Western Maryland Health System employees Alexa Pattison, radiology technician, Amanda Miller, echosonographer (cardiology services) and Kathleen Clark, respiratory therapist, were all spectators at the high school wrestling match, but became a vital part in the chain of survival for this local man.

The American Heart Association (AHA) reports in 2018 a total of 356,461 people died in the United States after a sudden cardiac arrest. Included in that number are 7,037 reported adolescent, child and pediatric cardiac arrest. The AHA reports that more people are surviving sudden cardiac arrest because of increased training and public access AEDs.

“Rates of survival have increased over the last decade because of increased layperson training and public access AEDs at malls, public buildings and specific to this event, the high school,” Biggs said. “In most cases, a patient that sustains a sudden cardiac arrest will be in a rhythm called ventricular tachycardia or ventricular fibrillation. Both rhythms can be corrected by early defibrillation with an AED.”

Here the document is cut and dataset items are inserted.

# GO0006283 transcription coupled nucleotide excision repair

Organism: Homo sapiens
Source: miEAA, miRWalk GO mature

microRNAs (73):
- hsa-let-7b-5p
- hsa-let-7d-5p
- hsa-let-7e-5p
- hsa-miR-1-3p
- hsa-miR-100-5p
- hsa-miR-103a-3p
- hsa-miR-10a-5p
- hsa-miR-10b-5p
- hsa-miR-1180-3p
- hsa-miR-122-5p
- hsa-miR-1226-3p
- hsa-miR-1229-3p
- hsa-miR-124-3p
- hsa-miR-1260b
- hsa-miR-1268a
- hsa-miR-1296-5p
- hsa-miR-1301-3p
- hsa-miR-130b-3p
- hsa-miR-130b-5p
- hsa-miR-132-3p
- hsa-miR-146a-5p
- hsa-miR-149-5p
- hsa-miR-155-5p
- hsa-miR-15a-5p
- hsa-miR-15b-5p
- hsa-miR-16-5p
- hsa-miR-17-3p
- hsa-miR-17-5p
- hsa-miR-186-5p
- hsa-miR-18a-5p
- hsa-miR-192-5p
- hsa-miR-193b-3p
- hsa-miR-196a-5p
- hsa-miR-19b-3p
- hsa-miR-20a-5p
- hsa-miR-21-5p
- hsa-miR-215-5p
- hsa-miR-222-3p
- hsa-miR-24-3p
- hsa-miR-26a-5p
- hsa-miR-26b-5p
- hsa-miR-296-3p
- hsa-miR-29a-3p
- hsa-miR-30a-5p
- hsa-miR-31-5p
- hsa-miR-320a-3p
- hsa-miR-324-3p
- hsa-miR-324-5p
- hsa-miR-328-3p
- hsa-miR-331-3p
- hsa-miR-335-5p
- hsa-miR-339-5p
- hsa-miR-33a-5p
- hsa-miR-34a-5p
- hsa-miR-378a-5p
- hsa-miR-421
- hsa-miR-423-3p
- hsa-miR-454-3p
- hsa-miR-455-3p
- hsa-miR-484
- hsa-miR-497-5p
- hsa-miR-521
- hsa-miR-615-3p
- hsa-miR-652-3p
- hsa-miR-7-5p
- hsa-miR-744-5p
- hsa-miR-877-3p
- hsa-miR-92a-3p
- hsa-miR-93-5p
- hsa-miR-935
- hsa-miR-98-5p
- hsa-miR-99a-3p
- hsa-miR-99a-5p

Ambulances from Allegany County Department of Emergency Services EMS Division- Frostburg Station and the Frostburg Fire Department responded to the 7:38 p.m. emergency. The first ambulance arrived on the scene five minutes after the 911 call at 7:43 p.m., according to Biggs.

The EMS crew, under the direction of Lieutenant Matthew Krause, included Paramedics Travis Mayhew, Scott Williams and David Sweitzer and Technician Kimberly Reichert.

“This incident had a positive outcome; one that we can only wish all incidents had,” Biggs said. “We want to stress to citizens that if you are having chest pain, trouble breathing or other systems that could be related to a cardiac event, to seek medical attention immediately.”

Sudden cardiac arrest is the leading cause of death in the United States. More people die from sudden cardiac arrest than all other individual causes of death, including lung cancer, accidents (trauma), respiratory disease, stroke, diabetes and other cancers, according to the AHA.